Thank you very much, and congratulations on the quarter and the results and all the progress. Just a couple of questions, Jeff, on the guidance. Could you talk about what assumptions are built into your guidance about the effect of the risdiplam imminent launch on SPINRAZA? And also just have you incorporated the full launch costs for aducanumab? Your sales force and everything you mentioned that, but is it fully budgeted in that guidance? Thanks.
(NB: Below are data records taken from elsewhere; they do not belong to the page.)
Organism: Homo sapiens
Source: miEAA, miRTarBase mature

microRNAs (11):
hsa-miR-1323, hsa-miR-371b-5p, hsa-miR-373-5p, hsa-miR-4687-3p, hsa-miR-4742-3p, hsa-miR-4999-5p, hsa-miR-548o-3p, hsa-miR-616-5p, hsa-miR-7974, hsa-miR-888-5p, hsa-miR-889-5p

microRNA set: UNC80
Putative targets (1628):
A2M, A4GALT, AAMP, ABCC5, ABCG4, ABI1, ABL1, ABLIM1, ABLIM2, ABTB1, ABTB3, ACADM, ACBD3, ACP3, ACTL6B, ACTRT2, ACVR1, ACVRL1, ACY1, ADAM11, ADAM7, ADAM9, ADAMDEC1, ADAMTS16, ADAMTSL1,
ADAMTSL5, ADCK2, ADCY1, ADCY7, ADGRA3, ADGRF3, ADGRL1, ADGRL2, ADGRV1, ADH1A, AEBP2, AFG3L2, AFMID, AGAP3, AGO4, AGPAT3, AGPAT4, AGR3, AGTR1, AHDC1, AIF1, AJAP1, AJUBA, AKAP1, AKAP13,
AKAP6, AKT2, ALDH1B1, ALG14, ALKBH5, ALS2CL, ALX4, AMN1, AMPD3, AMZ2, ANGEL1, ANGPTL1, ANKMY2, ANKRD11, ANKRD12, ANKRD33, ANKRD55, ANLN, ANP32E, ANXA10, ANXA3, APCDD1, APOBEC4, AQP9, ARAP2,
ARAP3, ARFIP1, ARHGAP15, ARHGAP27, ARHGAP29, ARHGAP32, ARHGAP45, ARHGAP6, ARHGEF10L, ARHGEF12, ARHGEF2, ARHGEF28, ARID1A, ARID4A, ARID5B, ARK2C, ARL13B, ARL4A, ARL5A, ARL5C, ARL6IP5, ARMC1, ARMC10, ARSA, ASNS,
ASS1, ATF6, ATF7IP, ATG2A, ATG2B, ATIC, ATP10A, ATP13A2, ATP1A1, ATP1B1, ATP1B2, ATP23, ATP2A1, ATP2A3, ATP5MC1, ATP6V0E1, ATP8A2, ATP8B4, ATXN3, AUTS2, AVPI1, B3GLCT, B3GNT7, B4GALNT3, B4GALT6,
BAD, BANK1, BARX1, BBS9, BCAS1, BCAT1, BCCIP, BCDIN3D, BCHE, BCKDHB, BCL2L11, BCL2L14, BCL7A, BEGAIN, BEND4, BFAR, BICD2, BICDL1, BIRC5, BLNK, BLOC1S5, BLVRA, BMF, BMP2K, BNIP2,
BPHL, BRD1, BRD7, BRINP2, BRINP3, BTBD9, BTF3L4, C1D, C1QTNF1, C2CD3, C2CD4B, CABP1, CABP7, CACNA1A, CALCOCO1, CALHM2, CAMK1D, CAMK1G, CAMSAP2, CAMTA1, CAND2, CARD10, CARTPT, CASP12, CASP3,
CASP9, CASS4, CAST, CASTOR2, CBFA2T3, CBLN1, CBLN4, CBR3, CBR4, CBX5, CBY2, CCDC138, CCDC144BP, CCDC150, CCDC22, CCDC6, CCDC60, CCDC68, CCDC88A, CCIN, CCL17, CCN2, CCN6, CCNDBP1, CCNK,
CCNL1, CCSER1, CD14, CD2AP, CD83, CD86, CD8A, CD9, CD93, CDC34, CDC42BPG, CDC6, CDC73, CDH18, CDH2, CDH3, CDH8, CDK12, CDK15, CDK18, CDK19, CDK6, CDKAL1, CDKL4, CDKN1A,
CDYL, CECR2, CELF2, CELF4, CEMIP2, CENPV, CEP250, CEP78, CERS6, CFAP263, CGA, CGGBP1, CHAF1B, CHAT, CHD2, CHIT1, CHKA, CHN2, CHORDC1, CHRDL2, CHRM4, CHRNB1, CHRNB4, CHST2, CHST7,
CHSY1, CILK1, CIT, CITED2, CKAP4, CLCNKB, CLEC12B, CLEC14A, CLEC2L, CLIC4, CLP1, CLRN1, CMAS, CNEP1R1, CNN2, CNNM1, CNNM4, CNOT4, CNOT6, CNPY1, CNR1, CNTN3, CNTN6, CNTNAP2, COBL,
COL13A1, COL14A1, COL22A1, COL24A1, COL4A6, COPE, COPS7A, COQ3, COQ8A, CORO1A, COX5B, COX6C, COX7A2L, COX7C, CPNE2, CPNE8, CPSF4L, CPXM2, CRABP1, CRADD, CREB3, CREB3L2, CREB3L3, CRELD2, CRIM1,
CRISPLD2, CROT, CRTAC1, CRTC1, CRYBA1, CRYBG2, CRYGS, CSAD, CSF3R, CSMD1, CSNK1A1, CSNK1E, CSNK2A1, CSNK2A2, CSRNP2, CSRP1, CST7, CSTF1, CSTF3, CTCF, CTNND1, CTNND2, CUTA, CUX2, CWC22,
CXCR1, CXCR5, CXXC5, CYB561, CYB5B, CYP4B1, CYP51A1, CYP7B1, CYRIB, CYTH4, CYTL1, DAAM1, DACH1, DAD1, DAP, DCT, DCTN6, DDC, DDHD1, DDX20, DDX24, DDX39A, DDX42, DDX56, DDX60,
DECR2, DEGS2, DENND4A, DENND5B, DENND6B, DEPDC1, DHCR24, DHRS7, DHX32, DHX35, DIO2, DIRAS2, DISP3, DLC1, DLG2, DLGAP1, DLGAP3, DLX2, DMD, DMRT1, DMRTA1, DMRTA2, DNAAF5, DNAI3, DNAJB11,
DNAJB12, DNAJC11, DNAJC19, DNMBP, DNTTIP1, DOCK4, DOK5, DOP1B, DPPA2, DPPA3, DPYS, DRAM2, DRG2, DRGX, DSC3, DSCAML1, DSG2, DST, DSTN, DUSP12, DUSP5, DUSP6, DYM, DYNC1LI1, DYNC2LI1,
DYRK1A, E2F7, EBF1, EBF3, EDA2R, EDNRB, EEA1, EFCAB10, EFEMP2, EFL1, EFNA2, EFR3B, EGF, EGLN3, EGR4, EHF, EIF1, EIF1B, EIF2B3, EIF2B5, EIF3H, EIF4ENIF1, EIF5A, ELAVL4, ELK3,
ELL3, ELMO1, ELN, ELOF1, ELOVL4, ELOVL5, EMID1, EML5, EMP1, ENAH, ENO2, EPAS1, EPB41L2, EPB41L3, EPB41L4A, EPHA2, EPHA4, EPHA7, EPSTI1, EPX, EPYC, ERCC4, ESM1, ESR2, ESRP2,
ESRRB, ESYT3, ETV5, ETV6, EXO5, EXT1, EXTL1, EYA1, EYA2, EYA3, EZH2, FA2H, FAAH, FAM110B, FAM124B, FAM174B, FAM181B, FAM43A, FAM47A, FAM50B, FAM76B, FANCL, FANK1, FAR1, FARP1,
FASN, FBL, FBRSL1, FBXL17, FBXL5, FBXO11, FBXO15, FBXO16, FBXO21, FBXO34, FCHO1, FEM1B, FERD3L, FEZ2, FGF9, FHAD1, FHDC1, FHOD3, FICD, FKBP5, FLOT2, FLRT3, FLT3, FMN1, FMNL2,
FNBP1L, FOXD2, FOXD3, FOXG1, FOXJ2, FOXK1, FOXO1, FOXO3, FOXP4, FOXR1, FPGT, FRK, FRMD8, FRY, FSHR, FUT9, FXN, FXYD4, FYB1, FZD8, G2E3, GABBR2, GABRA5, GABRD, GABRP,
GABRR1, GADD45G, GADL1, GALE, GALM, GALNS, GALNT17, GALNT9, GALNTL6, GAP43, GARIN2, GAS1, GAST, GATA2, GATA6, GATB, GBGT1, GBP4, GBX2, GCC2, GCNT2, GCOM1, GDAP1, GDF11, GDF15,
GET3, GFPT2, GGT6, GINS3, GIT1, GJA8, GLCE, GLG1, GLIS2, GLIS3, GLP1R, GLRA3, GLRX3, GLUL, GMIP, GNA14, GNAT2, GNB1, GNG13, GNL2, GNPDA1, GOLGA5, GOLGA7, GOLPH3L, GOSR2,
GOT1, GOT2, GPBAR1, GPC6, GPD1L, GPM6A, GPR101, GPR139, GPR19, GPR26, GPR3, GPRC5A, GPRC5B, GPRC5D, GRB10, GRIA3, GRIK3, GRIN2A, GRP, GSG1L, GSTA3, GSTT2, GTF3C3, GTF3C5, GXYLT1,
H2AC6, H3-3A, HAAO, HACE1, HADH, HAP1, HAS2-AS1, HAS3, HAUS1, HAUS8, HCN4, HCRTR1, HDAC4, HEG1, HELB, HELLS, HERC1, HERPUD2, HGD, HHAT, HHIP, HIBCH, HIP1R, HIPK4, HJV,
HK2, HLX, HMG20A, HNRNPA2B1, HNRNPA3, HNRNPLL, HOOK2, HORMAD1, HOXC12, HP1BP3, HPCAL1, HPGD, HPS3, HS3ST2, HS3ST3B1, HS6ST1, HSDL2, HSPA12B, HSPA1B, HSPA1L, HSPA8, HSPA9, HSPB1, HTR2A, HUS1,
HUS1B, HYI, ID2, ID4, IER2, IFI27L1, IFIT1, IFNG, IFT22, IFT81, IGBP1, IGDCC3, IGF1, IGF2BP1, IGF2BP3, IGFBP3, IGFBPL1, IGFL3, IGSF10, IGSF21, IGSF3, IL1A, IL27RA, IL33, IL7,
IMMP2L, IMPACT, INA, ING1, INPP5D, INSYN2A, INTS10, INTU, IPO5, IRX3, IRX5, IRX6, ITGA6, ITGB4, ITPRID1, ITSN2, IVNS1ABP, JADE3, JARID2, JAZF1, JRK, KAT6A, KCNH1, KCNH8, KCNJ12,
KCNK12, KCNU1, KCTD17, KDM2B, KHDRBS3, KIAA1217, KIDINS220, KIF14, KIF1B, KIF21B, KIF26A, KIF26B, KIF3A, KIF5B, KIRREL1, KLF12, KLF2, KLF3, KLF4, KLF6, KLF9, KLHL11, KLHL25, KLHL27, KLHL28,
KLHL31, KLHL6, KLHL8, KRAS, KRCC1, KRT14, KRT16, KSR1, KTN1, KY, KYNU, L1TD1, L3MBTL1, L3MBTL3, LAMC1, LAMC2, LAMP3, LAPTM4A, LAPTM4B, LARGE1, LCOR, LDB1, LDB2, LDHB, LDLR,
LECT2, LEMD2, LGALS12, LGI1, LHPP, LIFR, LIMK2, LIPG, LMAN1, LMNB1, LMO7, LMX1A, LMX1B, LPIN2, LPP, LRCH1, LRIG3, LRP12, LRP1B, LRRC30, LRRC66, LRRC8C, LRRC9, LRRN3, LSM14A,
LSM6, LTBP4, LTK, LY86, LYRM1, LYRM7, LZIC, MACROH2A1, MACROH2A2, MAD1L1, MAEL, MALAT1, MAML2, MAP3K13, MAP3K14, MAP4K3, MAPK10, MAPK13, MAPK14, MAPK9, MAPKAPK3, MAPT, MARK1, MAST4, MATN4,
MBL2, MBNL2, MBNL3, MCF2L, MCTP1, MDM4, MED14, MED18, MED23, MED4, MED8, MEGF11, MEIS1, MEIS2, METAP1, METTL21A, METTL4, MFAP5, MFF, MGAT4C, MGST2, MICALL2, MIR145, MIR149, MIR155,
MIR15A, MIR183, MIR190A, MIR204, MIR205, MIR218-2, MIR23B, MIR30B, MIR500A, MIR802, MITF, MKRN1, MLLT3, MMD2, MMP20, MMP21, MMP28, MMS19, MOB3A, MPHOSPH9, MPL, MPV17L, MR1, MREG, MRPL45,
MRPL58, MRPS12, MRPS28, MRPS33, MSI2, MSL3B, MTA2, MTA3, MTDH, MTMR12, MTPN, MTR, MTREX, MTTP, MUC20, MYADM, MYB, MYC, MYCN, MYH9, MYL10, MYL2, MYL6, MYLK3, MYO10,
MYO16, MYO3B, MYO5C, MYO9B, MYOF, NAA20, NAA30, NACC2, NAGPA, NAMPT, NAPEPLD, NAPRT, NARS2, NAT1, NBEAL1, NBR1, NCAM2, NCK2, NCLN, NCOA3, NDFIP1, NDST1, NDUFA10, NDUFA8, NDUFAF1,
NDUFAF4, NDUFS1, NDUFS4, NDUFV2, NEAT1, NEBL, NECTIN1, NEFL, NEK2, NEUROD4, NEUROG1, NF2, NFAT5, NFIB, NFKB1, NFKBIZ, NFU1, NFXL1, NFYB, NGF, NGFR, NHLH2, NID2, NINJ2, NIPAL4,
NIPSNAP1, NIPSNAP3B, NKX2-5, NKX6-1, NKX6-3, NLGN1, NME2, NMI, NMNAT2, NMUR1, NMUR2, NNT, NOS1, NOTCH1, NPEPPS, NPL, NPPC, NQO1, NR1D2, NR1H5P, NR1I4, NR5A2, NRF1, NRG1, NRP2,
NT5M, NTM, NTRK3, NUBPL, NUDC, NUDCD3, NUDT12, NUDT21, NUDT3, NUDT4, NUFIP2, NUP153, NUP42, NWD1, NXN, NXPE2, NXPH1, OAT, ODAD4, ODC1, OFCC1, OIT3, OLFM1, OLFM4, OLFML3,
OLIG1, OLIG2, OPLAH, OPN5, OPRD1, ORAI1, ORC4, ORC6, ORM1, OSM, OSR1, OSTF1, OTUD3, OTUD7A, OXR1, OXSM, OXSR1, P2RX4, P4HA3, PABPC1, PABPC4L, PADI3, PAICS, PAK2, PALM2AKAP2,
PALMD, PALS2, PAN3, PAPPA, PAQR8, PARD3B, PARP6, PARP8, PATJ, PATZ1, PAWR, PAX2, PAX5, PAX7, PBX1, PBXIP1, PCBP1, PCDH1, PCDH15, PCDH18, PCDH9, PCDHGA9, PCDHGC5, PCMTD1, PCSK1,
PCYT1A, PDCD6IP, PDE4D, PDE9A, PDGFB, PDGFC, PDK4, PDLIM7, PDS5A, PDYN, PDZD9, PDZRN3, PDZRN4, PEBP1, PEDS1, PEX19, PEX5L, PFKL, PFKP, PGAP2, PGF, PGS1, PHC1, PHC3, PHF21A,
PHKB, PHTF2, PHYHIPL, PIEZO1, PIGL, PIK3C3, PIK3R1, PIK3R5, PIM1, PIM3, PIP4K2C, PIPOX, PITPNC1, PKD1, PKD1L2, PKHD1, PKN2, PKNOX2, PKP4, PLCL2, PLCXD1, PLD1, PLEC, PLEKHF2, PLEKHG1,
PLEKHG6, PLEKHO2, PLPP1, PLPP3, PLRG1, PLSCR1, PLXNA1, PML, PMVK, PNKD, PNMA5, PNPT1, POLI, POLR2F, PON1, POP4, POP5, POPDC2, POR, POU3F1, POU4F1, POU4F2, POU5F1, PPARD, PPM1H,
PPM1L, PPP1R12C, PPP1R1A, PPP1R9A, PPP2R2C, PPP4R3A, PPRC1, PRAME, PRDM1, PRDM14, PRDM16, PRDM8, PRDM9, PRELID2, PRIM1, PRKAA2, PRKAR1B, PRKCE, PRMT8, PROK2, PRR5, PRRC2B, PRSS23, PSAPL1, PSEN1,
PSMD12, PSMD2, PSMD7, PTGR2, PTPA, PTPN11, PTPN13, PTPN3, PTPRE, PTPRH, PTPRS, PTPRT, PURA, PVT1, PWWP2A, PYGM, PYM1, QRICH1, QTGAL, RAB14, RAB27A, RAB3C, RAB3GAP2, RAB3IL1, RAB6B,
RABGAP1L, RAF1, RAI1, RAI14, RALGAPB, RAN, RANBP2, RAP2A, RAPGEF1, RAPGEF4, RASGRP4, RASSF3, RBBP6, RBBP8, RBFOX2, RBM14, RBM17, RBM18, RBM19, RBM34, RBM47, RBMS3, RBP7, RBPJ, RBX1,
RCC2, REEP3, REL, RELN, RETREG1, RFLNA, RFNG, RGL1, RGMA, RHBDD2, RHBG, RHOG, RHOQ, RIC8B, RIMS3, RIPK2, RIPOR3, RIT1, RMDN1, RND3, RNF135, RNF157, RNF220, RNF34, RNF38,
RNLS, ROBO1, RPAIN, RPAP3, RPGRIP1L, RPH3AL, RPL11, RPL14, RPL38, RPN2, RPRD1A, RPS13, RPS15A, RPS16, RPS24, RPS26, RPS29, RPS6KA1, RPTOR, RREB1, RRP12, RRP8, RRS1, RSPH1, RTEL1,
RTKN2, RTL9, RTN4, RTN4IP1, RUSC2, RXFP2, RYBP, RYK, S100A16, S1PR2, SACK1H, SALL1, SAMD4A, SAP30L, SARAF, SCAMP5, SCARB1, SCN3B, SCN5A, SCN8A, SCRT2, SCUBE3, SDC3, SDC4, SDHC,
SEC23A, SEC23IP, SEC61A1, SEC61G, SEC63, SEL1L3, SEMA3D, SEMA7A, SENP2, SERAC1, SERINC2, SERINC3, SERPINA11, SERPINE1, SERTAD3, SESN3, SF3B1, SF3B5, SFMBT2, SFXN1, SFXN5, SGCD, SGK1, SGMS1, SGPP1,
SGSH, SGSM2, SH3BP1, SH3PXD2A, SH3TC1, SHB, SHCBP1, SHROOM3, SIK3, SIN3B, SINHCAF, SIPA1L3, SIRT7, SKA1, SKAP2, SLC10A2, SLC10A6, SLC14A2, SLC15A4, SLC16A7, SLC1A4, SLC1A7, SLC20A2, SLC22A23, SLC25A12,
SLC25A13, SLC25A16, SLC25A26, SLC25A36, SLC26A8, SLC26A9, SLC2A2, SLC2A3, SLC35B4, SLC35F4, SLC35G2, SLC38A12, SLC38A3, SLC38A6, SLC38A9, SLC39A10, SLC39A8, SLC44A5, SLC45A2, SLC45A4, SLC4A3, SLC52A1, SLC6A6, SLC6A7, SLC75A1,
SLC7A1, SLC8A1, SLC9A3, SLC9A4, SLC9A9, SLCO2A1, SLCO3A1, SLF1, SLF2, SLITRK5, SLITRK6, SLK, SLX4, SMAD2, SMAD6, SMAD7, SMAP1, SMARCAD1, SMARCD3, SMG7, SMYD1, SMYD3, SNAPC1, SNORA21, SNRPC,
SNTB2, SNTG2, SNX10, SNX11, SNX16, SOCS2, SOCS3, SOCS7, SOHLH2, SORCS3, SOX1, SOX2, SOX4, SP7, SPAG4, SPECC1L, SPEG, SPESP1, SPIC, SPOPL, SPRED2, SPRY4, SPRYD4, SRP68, SRP9,
SRPK1, SRRM2, SRRM4, SRSF3, SRSF6, SSBP2, SST, SSX2IP, ST3GAL3, ST3GAL4, ST6GAL1, ST6GAL2, STARD3NL, STAT1, STAT3, STAT4, STK11, STK17B, STK38, STK39, STMN1, STMN4, STX11, STX16, STX2,
STYXL1, STYXL2, SULF2, SUPT3H, SUSD2, SV2C, SYNDIG1, SYNPO, SYT13, SYT6, SYT9, TAC4, TAF11, TAMALIN, TAOK3, TARBP2, TBC1D1, TBC1D13, TBC1D15, TBCA, TBCC, TBCEL, TBL1XR1, TBX20, TBX3,
TCF4, TCF7L2, TCL1A, TCP11, TCTN1, TEAD4, TECPR2, TECRL, TENM1, TENM2, TENM4, TERF1, TERF2IP, TET1, TET2, TFAM, TFF3, TFG, TGFB3, THAP1, THRA, THRB, THSD7A, TIAM1, TICAM2,
TIMCC, TIMM10B, TIMP3, TIPE3, TKFC, TLCD5, TLE3, TLX1, TMCO5A, TMED1, TMEFF1, TMEM106A, TMEM108, TMEM114, TMEM115, TMEM131, TMEM135, TMEM144, TMEM201, TMEM209, TMEM215, TMEM38B, TMEM40, TMEM98, TMPO,
TMPRSS11F, TMPRSS12, TMPRSS13, TMPRSS3, TMX1, TNFAIP6, TNFAIP8, TNFRSF17, TNFSF8, TNIP2, TNS1, TNS3, TOMM20L, TOX, TOX3, TPD52, TPO, TPPP3, TPR, TPTE, TRAF3IP2, TRAK1, TRAPPC5, TRDN, TREML1,
TRERF1, TRH, TRIM2, TRIM24, TRIM33, TRIM56, TRIM60, TRIM62, TRIM71, TRIM8, TRIP11, TRIP12, TRPS1, TRPV2, TSGA10, TSHZ1, TSHZ3, TSLIG1, TSPYL3, TTC21A, TTC39B, TTC8, TTC9, TTLL6, TTLL8,
TUBA1A, TUBA1C, TWF1, TXN2, TXNDC8, TYRP1, UBA7, UBALD2, UBC, UBE2D2, UBE2G1, UBE2H, UBE2L6, UBE2O, UBE2U, UBE3A, UBE3B, UBFD1, UBL3, UBR2, UBR5, UCHL1, UCK2, UFM1, UGGT2,
UHRF1, UMODL1, UMPS, UPP1, URB2, USP27X, USP38, USP7, USP9X, UTP15, UTRN, UXS1, VAMP1, VAPB, VDAC3, VEGFC, VPS28, VPS8, VRK3, VTN, VWC2, VWF, WAC, WASF1, WASF2,
WASF3, WDR1, WDR12, WDR18, WDR27, WDR41, WFDC3, WIPI2, WNT4, WNT5A, WNT5B, WWC1, WWP2, XBP1, XKR7, XKR8, XPO1, XPO6, XRRA1, XTBD1, YAP1, YES1, YIF1B, YJU2B, YKT6,
YLPM1, YTHDF1, YY1, ZAN, ZBTB10, ZBTB24, ZBTB38, ZC3H11A, ZC3H12A, ZDHHC6, ZFAND1, ZFAND2A, ZFAND3, ZFHX3, ZFP36L1, ZFP90, ZFPM1, ZFR, ZFR2, ZHX2, ZKSCAN2, ZMAT4, ZMIZ1, ZMIZ2, ZMYND8,
ZNF638, ZSCAN20, ZWINT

Jeffrey Capello — Executive Vice President and Chief Financial Officer

So thanks for the questions, Geoff. So with regard to risdiplam, we are assuming that that product does launch. And so we’re anticipating, as everyone else is, to kind of see the data and kind of what it means. We’d just remind people that we have 10,000 people on therapy today doing very, very well with a very low discontinuation rate. So we’ll see kind of what happens on the data and how that product is received. But certainly, there’s a lot of growth opportunity for us ahead.

With regard to aducanumab, we’re not going to give specific perspective on numbers in terms of the launch, but I would just point you back to looking at the SG&A guidance, which is up quite a bit from a percentage perspective, and you get a sense of the amount we’re spending year-over-year relative to that that we spent last year. And that is I think the prudent thing to do, given the significant opportunity ahead of us, which we’re quite excited about.

Operator

Your next question comes from the line of Terence Flynn with Goldman Sachs.

Terence Flynn — Goldman Sachs — Analyst

Great, thanks for taking the question. Maybe just two for me. Just wondering if you can give us any more detail on what’s gating to the aducanumab filing. And then, are you expecting a priority review? And then the outlook in terms of the ex-US regulatory filings there, do you have a similar level of confidence in filing in both Europe in Japan as you do in the US? Thank you.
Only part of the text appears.